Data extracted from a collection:

****

Organism: Saccharomyces cerevisiae S288C
Source: Saccharomyces Genome Database phenotype annotations

Genes whose perturbation gives this phenotype (1):
- HSL7 (protein arginine N-methyltransferase): null, classical genetics, poor growth PMID:10407278; null, classical genetics, no growth PMID:10407278

Phenotype: resistance to chemicals: decreased (vanadate(3-))
Parent terms: is a resistance to chemicals: decreased
regulation of dendrite development (GO:0050773)
Rattus norvegicus, miEAA, GO Annotations indirect mature

microRNAs (2):
rno-miR-141-3p, rno-miR-133a-5p
Organism: Homo sapiens
Source: miEAA, GO Annotations indirect mature

microRNAs (222):
hsa-let-7a-3p, hsa-miR-1-3p, hsa-miR-106a-5p, hsa-miR-106b-5p, hsa-miR-122-5p, hsa-miR-1227-3p, hsa-miR-1238-3p, hsa-miR-124-3p, hsa-miR-1250-3p, hsa-miR-1252-5p, hsa-miR-1273h-5p, hsa-miR-1278, hsa-miR-129-5p, hsa-miR-1295b-3p, hsa-miR-1306-5p, hsa-miR-1307-3p, hsa-miR-134-5p, hsa-miR-143-5p, hsa-miR-146a-3p, hsa-miR-149-3p, hsa-miR-150-5p, hsa-miR-153-5p, hsa-miR-17-5p, hsa-miR-183-3p, hsa-miR-185-3p,
hsa-miR-186-3p, hsa-miR-1910-3p, hsa-miR-1911-3p, hsa-miR-193b-3p, hsa-miR-193b-5p, hsa-miR-1976, hsa-miR-204-5p, hsa-miR-208a-3p, hsa-miR-208b-3p, hsa-miR-20a-5p, hsa-miR-20b-5p, hsa-miR-211-5p, hsa-miR-212-5p, hsa-miR-216b-5p, hsa-miR-24-3p, hsa-miR-25-3p, hsa-miR-298, hsa-miR-301a-5p, hsa-miR-301b-5p, hsa-miR-30b-3p, hsa-miR-30c-1-3p, hsa-miR-30c-2-3p, hsa-miR-3118, hsa-miR-3122, hsa-miR-3135b,
hsa-miR-3145-5p, hsa-miR-3160-3p, hsa-miR-3164, hsa-miR-3165, hsa-miR-3170, hsa-miR-3184-5p, hsa-miR-3191-5p, hsa-miR-32-5p, hsa-miR-326, hsa-miR-330-5p, hsa-miR-335-5p, hsa-miR-34b-3p, hsa-miR-3614-5p, hsa-miR-3621, hsa-miR-3622b-5p, hsa-miR-363-3p, hsa-miR-363-5p, hsa-miR-3652, hsa-miR-3658, hsa-miR-3664-3p, hsa-miR-3667-5p, hsa-miR-367-3p, hsa-miR-3674, hsa-miR-3675-5p, hsa-miR-3680-3p,
hsa-miR-3689a-3p, hsa-miR-3689b-3p, hsa-miR-3689c, hsa-miR-378a-5p, hsa-miR-382-3p, hsa-miR-383-3p, hsa-miR-3913-5p, hsa-miR-3921, hsa-miR-3934-3p, hsa-miR-3973, hsa-miR-423-5p, hsa-miR-4283, hsa-miR-4284, hsa-miR-4287, hsa-miR-4325, hsa-miR-4329, hsa-miR-4428, hsa-miR-4430, hsa-miR-4433a-3p, hsa-miR-4437, hsa-miR-4452, hsa-miR-4480, hsa-miR-4487, hsa-miR-4489, hsa-miR-450a-1-3p,
hsa-miR-450b-5p, hsa-miR-4514, hsa-miR-4524a-3p, hsa-miR-4524b-3p, hsa-miR-455-3p, hsa-miR-4635, hsa-miR-4638-5p, hsa-miR-4640-5p, hsa-miR-4645-5p, hsa-miR-4653-5p, hsa-miR-4659a-3p, hsa-miR-4659b-3p, hsa-miR-4670-3p, hsa-miR-4673, hsa-miR-4685-3p, hsa-miR-4692, hsa-miR-4707-5p, hsa-miR-4726-5p, hsa-miR-4728-5p, hsa-miR-4732-5p, hsa-miR-4742-3p, hsa-miR-4753-3p, hsa-miR-4757-5p, hsa-miR-4768-3p, hsa-miR-4768-5p,
hsa-miR-4778-3p, hsa-miR-4779, hsa-miR-483-5p, hsa-miR-485-5p, hsa-miR-4999-5p, hsa-miR-499a-5p, hsa-miR-5008-5p, hsa-miR-504-3p, hsa-miR-507, hsa-miR-508-5p, hsa-miR-5088-3p, hsa-miR-510-3p, hsa-miR-516b-5p, hsa-miR-5186, hsa-miR-518c-5p, hsa-miR-5193, hsa-miR-5197-3p, hsa-miR-519d-3p, hsa-miR-519d-5p, hsa-miR-526b-3p, hsa-miR-526b-5p, hsa-miR-548ao-3p, hsa-miR-548av-5p, hsa-miR-548az-5p, hsa-miR-548e-5p,
hsa-miR-548k, hsa-miR-548t-5p, hsa-miR-550b-2-5p, hsa-miR-557, hsa-miR-5571-5p, hsa-miR-558, hsa-miR-5587-3p, hsa-miR-5693, hsa-miR-6085, hsa-miR-6089, hsa-miR-627-3p, hsa-miR-630, hsa-miR-640, hsa-miR-6499-3p, hsa-miR-6500-3p, hsa-miR-6511a-5p, hsa-miR-6512-3p, hsa-miR-6513-5p, hsa-miR-6516-5p, hsa-miR-665, hsa-miR-670-3p, hsa-miR-6720-5p, hsa-miR-6734-3p, hsa-miR-6744-3p, hsa-miR-6744-5p,
hsa-miR-6745, hsa-miR-6749-3p, hsa-miR-6763-3p, hsa-miR-6764-3p, hsa-miR-6778-3p, hsa-miR-6779-5p, hsa-miR-6780a-3p, hsa-miR-6780a-5p, hsa-miR-6785-5p, hsa-miR-6788-5p, hsa-miR-6790-3p, hsa-miR-6799-5p, hsa-miR-6808-3p, hsa-miR-6809-3p, hsa-miR-6813-5p, hsa-miR-6817-3p, hsa-miR-6820-3p, hsa-miR-6821-3p, hsa-miR-6824-3p, hsa-miR-6832-3p, hsa-miR-6832-5p, hsa-miR-6833-3p, hsa-miR-6843-3p, hsa-miR-6844, hsa-miR-6848-3p,
hsa-miR-6849-3p, hsa-miR-6855-5p, hsa-miR-6873-3p, hsa-miR-6875-3p, hsa-miR-6878-3p, hsa-miR-6881-3p, hsa-miR-6883-5p, hsa-miR-6884-5p, hsa-miR-7106-5p, hsa-miR-7110-3p, hsa-miR-7111-3p, hsa-miR-7155-5p, hsa-miR-758-3p, hsa-miR-766-3p, hsa-miR-7703, hsa-miR-7977, hsa-miR-8054, hsa-miR-877-3p, hsa-miR-887-5p, hsa-miR-92a-3p, hsa-miR-92b-3p, hsa-miR-93-5p

microRNA set: cytidine to uridine editing (GO:0016554)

****

# Requirement:
Write every entry out again, exactly as it stands.

# Result of the exercise:
Organism: Saccharomyces cerevisiae S288C
Source: Saccharomyces Genome Database phenotype annotations

Genes whose perturbation gives this phenotype (1):
- HSL7 (protein arginine N-methyltransferase): null, classical genetics, poor growth PMID:10407278; null, classical genetics, no growth PMID:10407278

Phenotype: resistance to chemicals: decreased (vanadate(3-))
Parent terms: is a resistance to chemicals: decreased
regulation of dendrite development (GO:0050773)
Rattus norvegicus, miEAA, GO Annotations indirect mature

microRNAs (2):
rno-miR-141-3p, rno-miR-133a-5p
Organism: Homo sapiens
Source: miEAA, GO Annotations indirect mature

microRNAs (222):
hsa-let-7a-3p, hsa-miR-1-3p, hsa-miR-106a-5p, hsa-miR-106b-5p, hsa-miR-122-5p, hsa-miR-1227-3p, hsa-miR-1238-3p, hsa-miR-124-3p, hsa-miR-1250-3p, hsa-miR-1252-5p, hsa-miR-1273h-5p, hsa-miR-1278, hsa-miR-129-5p, hsa-miR-1295b-3p, hsa-miR-1306-5p, hsa-miR-1307-3p, hsa-miR-134-5p, hsa-miR-143-5p, hsa-miR-146a-3p, hsa-miR-149-3p, hsa-miR-150-5p, hsa-miR-153-5p, hsa-miR-17-5p, hsa-miR-183-3p, hsa-miR-185-3p,
hsa-miR-186-3p, hsa-miR-1910-3p, hsa-miR-1911-3p, hsa-miR-193b-3p, hsa-miR-193b-5p, hsa-miR-1976, hsa-miR-204-5p, hsa-miR-208a-3p, hsa-miR-208b-3p, hsa-miR-20a-5p, hsa-miR-20b-5p, hsa-miR-211-5p, hsa-miR-212-5p, hsa-miR-216b-5p, hsa-miR-24-3p, hsa-miR-25-3p, hsa-miR-298, hsa-miR-301a-5p, hsa-miR-301b-5p, hsa-miR-30b-3p, hsa-miR-30c-1-3p, hsa-miR-30c-2-3p, hsa-miR-3118, hsa-miR-3122, hsa-miR-3135b,
hsa-miR-3145-5p, hsa-miR-3160-3p, hsa-miR-3164, hsa-miR-3165, hsa-miR-3170, hsa-miR-3184-5p, hsa-miR-3191-5p, hsa-miR-32-5p, hsa-miR-326, hsa-miR-330-5p, hsa-miR-335-5p, hsa-miR-34b-3p, hsa-miR-3614-5p, hsa-miR-3621, hsa-miR-3622b-5p, hsa-miR-363-3p, hsa-miR-363-5p, hsa-miR-3652, hsa-miR-3658, hsa-miR-3664-3p, hsa-miR-3667-5p, hsa-miR-367-3p, hsa-miR-3674, hsa-miR-3675-5p, hsa-miR-3680-3p,
hsa-miR-3689a-3p, hsa-miR-3689b-3p, hsa-miR-3689c, hsa-miR-378a-5p, hsa-miR-382-3p, hsa-miR-383-3p, hsa-miR-3913-5p, hsa-miR-3921, hsa-miR-3934-3p, hsa-miR-3973, hsa-miR-423-5p, hsa-miR-4283, hsa-miR-4284, hsa-miR-4287, hsa-miR-4325, hsa-miR-4329, hsa-miR-4428, hsa-miR-4430, hsa-miR-4433a-3p, hsa-miR-4437, hsa-miR-4452, hsa-miR-4480, hsa-miR-4487, hsa-miR-4489, hsa-miR-450a-1-3p,
hsa-miR-450b-5p, hsa-miR-4514, hsa-miR-4524a-3p, hsa-miR-4524b-3p, hsa-miR-455-3p, hsa-miR-4635, hsa-miR-4638-5p, hsa-miR-4640-5p, hsa-miR-4645-5p, hsa-miR-4653-5p, hsa-miR-4659a-3p, hsa-miR-4659b-3p, hsa-miR-4670-3p, hsa-miR-4673, hsa-miR-4685-3p, hsa-miR-4692, hsa-miR-4707-5p, hsa-miR-4726-5p, hsa-miR-4728-5p, hsa-miR-4732-5p, hsa-miR-4742-3p, hsa-miR-4753-3p, hsa-miR-4757-5p, hsa-miR-4768-3p, hsa-miR-4768-5p,
hsa-miR-4778-3p, hsa-miR-4779, hsa-miR-483-5p, hsa-miR-485-5p, hsa-miR-4999-5p, hsa-miR-499a-5p, hsa-miR-5008-5p, hsa-miR-504-3p, hsa-miR-507, hsa-miR-508-5p, hsa-miR-5088-3p, hsa-miR-510-3p, hsa-miR-516b-5p, hsa-miR-5186, hsa-miR-518c-5p, hsa-miR-5193, hsa-miR-5197-3p, hsa-miR-519d-3p, hsa-miR-519d-5p, hsa-miR-526b-3p, hsa-miR-526b-5p, hsa-miR-548ao-3p, hsa-miR-548av-5p, hsa-miR-548az-5p, hsa-miR-548e-5p,
hsa-miR-548k, hsa-miR-548t-5p, hsa-miR-550b-2-5p, hsa-miR-557, hsa-miR-5571-5p, hsa-miR-558, hsa-miR-5587-3p, hsa-miR-5693, hsa-miR-6085, hsa-miR-6089, hsa-miR-627-3p, hsa-miR-630, hsa-miR-640, hsa-miR-6499-3p, hsa-miR-6500-3p, hsa-miR-6511a-5p, hsa-miR-6512-3p, hsa-miR-6513-5p, hsa-miR-6516-5p, hsa-miR-665, hsa-miR-670-3p, hsa-miR-6720-5p, hsa-miR-6734-3p, hsa-miR-6744-3p, hsa-miR-6744-5p,
hsa-miR-6745, hsa-miR-6749-3p, hsa-miR-6763-3p, hsa-miR-6764-3p, hsa-miR-6778-3p, hsa-miR-6779-5p, hsa-miR-6780a-3p, hsa-miR-6780a-5p, hsa-miR-6785-5p, hsa-miR-6788-5p, hsa-miR-6790-3p, hsa-miR-6799-5p, hsa-miR-6808-3p, hsa-miR-6809-3p, hsa-miR-6813-5p, hsa-miR-6817-3p, hsa-miR-6820-3p, hsa-miR-6821-3p, hsa-miR-6824-3p, hsa-miR-6832-3p, hsa-miR-6832-5p, hsa-miR-6833-3p, hsa-miR-6843-3p, hsa-miR-6844, hsa-miR-6848-3p,
hsa-miR-6849-3p, hsa-miR-6855-5p, hsa-miR-6873-3p, hsa-miR-6875-3p, hsa-miR-6878-3p, hsa-miR-6881-3p, hsa-miR-6883-5p, hsa-miR-6884-5p, hsa-miR-7106-5p, hsa-miR-7110-3p, hsa-miR-7111-3p, hsa-miR-7155-5p, hsa-miR-758-3p, hsa-miR-766-3p, hsa-miR-7703, hsa-miR-7977, hsa-miR-8054, hsa-miR-877-3p, hsa-miR-887-5p, hsa-miR-92a-3p, hsa-miR-92b-3p, hsa-miR-93-5p

microRNA set: cytidine to uridine editing (GO:0016554)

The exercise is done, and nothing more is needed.